Yesterday was my first day back in school after ... how many ... 10 years? I'm teaching a class at Wheaton College called Data Analytics. I hope to impart some enthusiasm for statistics to the people in the class as well as give them access to the tools that will help them develop the skills that enable them to turn enthusiasm into honest answers to useful questions.
I have 15 students and 1 faculty member whom I will share the semester with. They have a variety of hopes for the future. There are a couple from economics, one who is going to be an actuary, quite a number of math majors. It'll be fun having such a diverse group. I'm excited about giving them a way to "think about statistics" that will help them grasp the ideas in an intuitive manner.
I was surprised at how draining I found teaching a two-hour class to be. My Parkinson's affects my voice, so I found as class wore on that I had to work harder to make myself heard and to speak clearly. It was a sober reminder that just because I'm doing what the Father wants me to do doesn't mean that doing it will be easy. I can't let my comfort or convenience be a measure of whether I'm doing the right thing. If anything, the boxing training that has been such a help for my Parkinson's has made it clear that hard work and inconvenience is good for me in many ways.

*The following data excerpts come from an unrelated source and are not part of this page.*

Organism: Homo sapiens
Source: Enrichr library RNAseq Automatic GEO Signatures Human
Set type: genes differentially expressed between conditions of a GEO RNA-seq study

Up-regulated or higher (250):
ABHD4, AC127070.1, ACOT1, ACTG1P20, AL135787.1, ALDH1A3, ARB2A, ARHGAP1, ARL6IP1, ATP5MC1, ATP6V1F, ATXN1L, AXIN2, B4GALNT1, BARD1, BCL9, BCOR, BRK1, BSCL2, CABLES1, CAPRIN1, CASTOR2, CAV1, CCL2, CCNA2,
CDA, CDCA8, CDKN3, CERK, CKAP2, CKS2, CMTM8, CNOT11, COPS8, COXFA4, CSTF1, CTD-2514C3.1, CYP1A1, DAD1, DDIT4L, DEPDC7, DGCR6, DHRS3, DPM2, DTX3L, DUXAP8, DYNLL1, DYRK2, EEIG1, EFNA1,
EIF4EBP2, EIF5AL1, ELF1, ELK3, EXTL3, FAABTP, FAHD2CP, FAM111B, FAM171A1, FASTKD5, FBXO30, FGA, FOXO3B, GAN, GEMIN4, GET1, GIP, GLUL, GORASP2, GPRC5B, GTF3C2, H2BC10, H2BC12L, H2BC14, H2BC17,
H2BC18, H2BC21, H2BC3, H2BC4, H2BC7, H2BP1, H3C1, H3C12, H4C13, H4C2, H4C3, H4C4, H4C8, HEG1, HNRNPA0, HOXC4, IFIT1, IFIT3, ISY1-RAB43, ITGB6, JPT2, KIF20A, KLF9, KLHL15, KPNA2,
LBH, LITAF, LRR1, LRRC58, LRRC75A, MAP3K1, MED20, MED31, MMD, MT-ATP6, MT-ATP8, MT-CO1, MT-CO2, MT-CO3, MT-CYB, MT-ND1, MT-ND2, MT-ND3, MT-ND4, MT-ND4L, MT-ND5, MT-ND6, MT1X, MTATP6P1, MTCO1P12,
MTND2P28, MTND5P11, MTRNR2L10, MTRNR2L11, MTRNR2L12, MTRNR2L13, MTRNR2L4, MTRNR2L8, NDUFB1, NFIA, NINJ1, NOP10, NPY4R2, NRIP1, NT5DC2, NUP160, NUP37, NUSAP1, ORC1, PCDHGB2, PDK3, PDZD11, PDZD8, PEDS1-UBE2V1, PFKFB3,
PIGU, PIK3R3, PLAGL2, PLCH1, PLK1, PLLP, PRICKLE2, PSME2P2, PSMG2, PYURF, RAB5IF, RARB, RBM12, RBM14, RET, RHPN2, RIMBP3B, RIMBP3C, RMI1, RNF43, RP11-15K19.2, RP11-313P13.4, RP11-423H2.1, RP11-438J1.1, RPL12P38,
RPL37, RPL37A, RPL9, RPS29, RRM2, S100A11, SACK1D, SAMD9, SEC61B, SH3PXD2B, SKP2, SLC2A3P1, SLC44A3, SLC7A6, SLFN11, SMAD3, SMIM11, SNRPG, SNX3, SOX4, SP4, SPTBN5, SRP9P1, SRXN1, ST8SIA4,
STIL, STK17B, SUCLA2P1, SUPT4H1, TADA1, TAP2, TEX261, TGFB2, TIPARP, TLR3, TMBIM1, TMED7-TICAM2, TMEM106C, TMEM168, TMEM258, TMEM70, TNFAIP2, TNFRSF10D, TNFRSF1A, TNFSF10, TNS3, TOMM5, TOMM6, TRAM2, TRIAP1,
TRIM25, TRIM26, TSKU, TTI1, TUBA4A, TUBB, UBE2D1, UBL3, UNC119B, UQCR10, UTP4, VN1R108P, VPS25, WDR82, YWHAG, ZBED5, ZBTB20, ZBTB33, ZBTB6, ZC3HAV1, ZFHX4, ZFR, ZMAT3, ZNF267, ZNFX1

Down-regulated or lower (250):
A1BG, AARS1, ABCA1, AC002398.9, AC110926.4, ACSL3, ACSM2A, ADAMTS4, ADM2, AJUBA, ALDH8A1, ALK, ANGPTL4, ANKRD1, ANKRD36B, AREG, ARHGEF2, ARHGEF4, ARID5B, ARL2-SNX15, ASNS, ATF3, ATF4, ATP5MGL, BCAT1,
BCL2L2-PABPN1, BDNF, BHLHE40, BMS1P12, BMS1P17, BRSK1, C1DP1, C20orf204, C5AR2, C6orf141, CACNA1D, CAPRIN2, CARS1, CAVIN4, CBS, CCDC144BP, CCDC68, CCL16, CD55, CD84, CEBPB, CEBPG, CFAP92, CH507-9B2.4, CHAC1,
CHST6, CMKLR2, COL4A3, COL4A5, CORO7-PAM16, CPT1A, CRY1, CTB-167G5.6, CTC-260F20.3, CTD-2319I12.10, CTD-2566J3.2, DDIT3, DDIT4, DPPA4, DRAXIN, DUSP1, DUSP4, DUSP6, DYNC2I1, E2F3P2, EIF2S2P4, ENO1P1, EPHA2, FAM221A, FAM74A4,
FBLIM1, FCAR, FGFBP1, FN3K, FRMD3, GARS1, GDPD1, GJB7, GNE, GNRHR2P1, GOLGA2P10, GOLGA8T, GPCPD1, GPT2, HAMP, HERPUD1, HIF3A, HMGN2P6, HRNR, IFRD1, IKBKGP1, IL15, INHBE, IQCN, ITGA2,
ITIH5, ITPRID2, IZUMO1, JAG1, JDP2, KCNG4, KIF21B, KLF2, KRT19P1, LA16C-431H6.6, LAMB4, LDHBP1, LDLR, LEP, LIF, LILRB1, LRATD2, LRRD1, LURAP1, MARS1, MCTP1, MEFV, MGARP, MKRN5P, MSS51,
MTHFD2, MTND1P10, MYH15, MYZAP, NBPF26, NIBAN1, NKAP, NLRP1, NOSTRIN, NOX4, NPHP3-ACAD11, NSFP1, NUPR1, OFD1P1Y, OR11A1, OR11K1P, OR7D2, PCDH11Y, PCDHA6, PCDHA8, PCK2, PDK4, PGCKA1, PHC1P1, PHGDH,
PHLDA1, PLEKHG1, PLGLB2, PLIN2, PLIN5, PMAIP1, PMS2P6, PROM2, PSAT1, PSD4, PSPH, RAB39B, RAB43, RHOB, ROBO2, RP11-108O10.8, RP11-1275J23.3, RP11-146B14.1, RP11-152F13.13, RP11-231C14.4, RP11-235E17.2, RP11-346I3.2, RP11-347C18.1, RP11-432B6.3, RP11-435I10.4,
RP11-47I22.4, RP11-544M22.13, RP11-613M10.9, RP11-631M6.2, RP11-65B7.2, RP11-673C5.1, RP11-701H24.9, RP11-75L1.2, RP11-958N24.2, RP5-1099D15.1, RP5-864K19.6, SDHAP3, SEMA7A, SESN2, SHISAL2A, SLC17A1, SLC1A4, SLC24A4, SLC38A2, SLC44A3-AS1, SLC4A5, SLCO1C1, SMG1P2, SMIM11B, SNTB1,
SPATA31A7, SPDYE10, SPIB, SPIRE2, SRARP, SSTR2, STAC3, STAMBPL1, STC2, TARS1, TCIM, TERB1, THOC3, TIPE3, TMC1, TMC8, TMPRSS11B, TNK2, TPRXL, TRIB3, TRIM58, TRIM72, TRIM73, TRPC6, TSC22D3,
TSPAN10, TUBE1, TXNIP, TYRO3P, ULBP1, USHBP1, VAV1, VEGFA, VLDLR, XBP1, YARS1, ZACN, ZBTB8B, ZNF26, ZNF320, ZNF321P, ZNF322P1, ZNF439, ZNF554, ZNF660, ZNF665, ZNF793, ZNF814, ZNF85, ZNG1C

Gene list: Montelukast Counteracts Virus-Induced Multiplication GSE68673 3
Study: GSE68673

The College encourages instructors to incorporate some form of spiritual content into their teaching. I am going to begin each class with a meditation on a verse - typically one that I memorized and have lived with for many years. Yesterday we began with Ephesians 2:10: "For we are His workmanship, created in Christ Jesus for good works, which God prepared beforehand, that we would walk in them." I reviewed the different stages in my working career and highlighted how God often prepared me for the next step ahead of time in ways whose significance I was oblivious to at the time. The lesson to draw from that is not to try to become less oblivious! It is to do my best to be faithful to what God is doing in my life today and trust in His Sovereignty, that He is doing today exactly what I will need to be prepared for tomorrow. Both on a macro and a micro scale He has prepared beforehand good works for me to do.